What is required -
Copy out each line featuring the string "Threonine" from the entries beneath.

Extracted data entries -
  7,8-Diaminononanoate <=> Dethiobiotin. ATP + 7,8-Diaminononanoate + CO2 <=> ADP + Orthophosphate + Dethiobiotin (R03182, EC 6.3.3.3). Catalysed by dethiobiotin synthetase: bioD (ACMVP2_01045).
  Dethiobiotin <=> Biotin. Dethiobiotin + Sulfur donor + 2 S-Adenosyl-L-methionine + 2 e- + 2 H+ <=> Biotin + 2 L-Methionine + 2 5'-Deoxyadenosine (R01078, EC 2.8.1.6). Catalysed by biotin synthase: bioB (ACMVP2_04105).
  Amylose <=> Starch (R02110, EC 2.4.1.18). Catalysed by 1,4-alpha-glucan branching enzyme: ACMVP2_11980.
  Starch <=> Maltodextrin. Starch + n H2O <=> (n+1) Maltodextrin (R11261, EC 3.2.1.68). Catalysed by isoamylase: glgX (ACMVP2_15915).
  L-Threonine <=> 2-Oxobutanoate. L-Threonine <=> 2-Oxobutanoate + Ammonia (R00996, EC 4.3.1.19). Catalysed by threonine dehydratase: ilvA (ACMVP2_01965).
  dUTP <=> dUMP. dUTP + H2O <=> dUMP + Diphosphate (R02100, EC 3.6.1.23). Catalysed by dUTP diphosphatase: dut (ACMVP2_07350).
  dTDP <=> dTTP. ATP + dTDP <=> ADP + dTTP (R02093, EC 2.7.4.6). Catalysed by nucleoside-diphosphate kinase: ndk.
  2,4-Bis(acetamido)-2,4,6-trideoxy-beta-L-altropyranose <=> Pseudaminic acid. 2,4-Bis(acetamido)-2,4,6-trideoxy-beta-L-altropyranose + Phosphoenolpyruvate + H2O <=> Pseudaminic acid + Orthophosphate (R09841, EC 2.5.1.97). Catalysed by pseudaminic acid synthase: pseI (ACMVP2_11335).
  Indoleglycerol phosphate <=> L-Tryptophan. L-Serine + Indoleglycerol phosphate <=> L-Tryptophan + D-Glyceraldehyde 3-phosphate + H2O (R02722, EC 4.2.1.20). Catalysed by tryptophan synthase alpha chain: trpA.
  (2R)-3-Sulfolactate <=> 3-Sulfopyruvate. (2R)-3-Sulfolactate + NAD+ <=> 3-Sulfopyruvate + NADH + H+ (R07136, EC 1.1.1.37). Catalysed by malate dehydrogenase: mdh.
  L-Arginine <=> L-Ornithine + Urea. L-Arginine + H2O <=> L-Ornithine + Urea (R00551, EC 3.5.3.1). Catalysed by arginase: rocF (ACMVP2_20305).
  D-Glucuronate <=> D-Fructuronate (R01482, EC 5.3.1.12). Catalysed by glucuronate isomerase: uxaC (ACMVP2_21530), uxaC (ACMVP2_24535).
  L-Tyrosine <=> 3-(4-Hydroxyphenyl)pyruvate. L-Tyrosine + 2-Oxoglutarate <=> 3-(4-Hydroxyphenyl)pyruvate + L-Glutamate (R00734, EC 2.6.1.1). Catalysed by aspartate aminotransferase: ACMVP2_08195.
  Homogentisate <=> 4-Maleylacetoacetate. Homogentisate + Oxygen <=> 4-Maleylacetoacetate (R02519, EC 1.13.11.5). Catalysed by homogentisate 1,2-dioxygenase: ACMVP2_14455.
  4-Fumarylacetoacetate <=> Acetoacetate + Fumarate. Acetoacetate + Fumarate <=> 4-Fumarylacetoacetate + H2O (R01364, EC 3.7.1.2). Catalysed by fumarylacetoacetase: fahA (ACMVP2_20050).
  Propanoyl-CoA <=> Propenoyl-CoA. Electron-transferring flavoprotein + Propanoyl-CoA <=> Reduced electron-transferring flavoprotein + Propenoyl-CoA (R04432, EC 1.3.8.1). Catalysed by butyryl-CoA dehydrogenase: ACMVP2_13300.
  O-Phospho-L-homoserine <=> L-Threonine. O-Phospho-L-homoserine + H2O <=> L-Threonine + Orthophosphate (R01466, EC 4.2.3.1). Catalysed by threonine synthase: thrC (ACMVP2_09385).
  Dephospho-CoA <=> CoA. ATP + Dephospho-CoA <=> ADP + CoA (R00130, EC 2.7.1.24). Catalysed by dephospho-CoA kinase: coaE (ACMVP2_12185).
1-Acyl-sn-glycero-3-phosphoglycerol (N-C16:0) metabolism (SMP0685298)

Organism: Bacteroides clarus
Category: Metabolite Pathway / Metabolic
Propagated by homology from SMP0653502

Description:
The metabolism of 1-Acyl-sn-glycero-3-phosphoethanolamine compounds represents a tightly coordinated sequence of biosynthetic and degradative processes that connect lipid metabolism with central carbon pathways such as glycolysis. The pathway typically begins with the formation of glycerol 3-phosphate, generated through the NADPH-dependent reduction of dihydroxyacetone phosphate (DHAP) by glycerol-3-phosphate dehydrogenase, linking the lipid pathway to glycolytic intermediates. This glycerol 3-phosphate then serves as a foundational scaffold for phospholipid biosynthesis. In the first acylation step, glycerol-3-phosphate acyltransferase transfers an acyl group from a corresponding acyl-CoA (such as lauroyl-, myristoyl-, or palmitoyl-CoA) to the sn-1 position, producing a lysophosphatidic acid (LysoPA) species. A second acyl chain, typically unsaturated, is added at the sn-2 position by 1-acylglycerol-3-phosphate O-acyltransferase, forming a fully acylated phosphatidic acid (PA). This PA is then activated by CDP-diglyceride synthetase using cytidine triphosphate (CTP) to yield CDP-diacylglycerol (CDP-DG), a key intermediate in the biosynthesis of phospholipids. Through the action of phosphatidylserine synthase, L-serine is incorporated to form phosphatidylserine (PS), which is subsequently decarboxylated by phosphatidylserine decarboxylase to produce phosphatidylethanolamine (PE). This PE can then undergo N-acylation of its ethanolamine headgroup, catalyzed by phospholipase A1, which transfers an additional acyl group (often saturated) from an acyl-CoA to form 1-Acyl-sn-glycero-3-phosphoethanolamine (N-acyl-PE). At this point, the N-acyl-PE molecule may function as a membrane-associated signaling or structural lipid. However, it can also be routed back into central metabolism. Glycerophosphoryl diester phosphodiesterase hydrolyzes the compound to yield 1-acyl-sn-glycerol 3-phosphate, ethanolamine, and a proton. The liberated ethanolamine is further catabolized by ethanolamine ammonia-lyase, which converts it into acetaldehyde and ammonia. Acetaldehyde is then oxidized by acetaldehyde dehydrogenase in the presence of NAD⁺ and Coenzyme A to form acetyl-CoA, a core metabolic intermediate that feeds directly into the TCA cycle or glycolysis via the acetyl-CoA.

Exercise response -
  L-Threonine <=> 2-Oxobutanoate. L-Threonine <=> 2-Oxobutanoate + Ammonia (R00996, EC 4.3.1.19). Catalysed by threonine dehydratase: ilvA (ACMVP2_01965).
  O-Phospho-L-homoserine <=> L-Threonine. O-Phospho-L-homoserine + H2O <=> L-Threonine + Orthophosphate (R01466, EC 4.2.3.1). Catalysed by threonine synthase: thrC (ACMVP2_09385).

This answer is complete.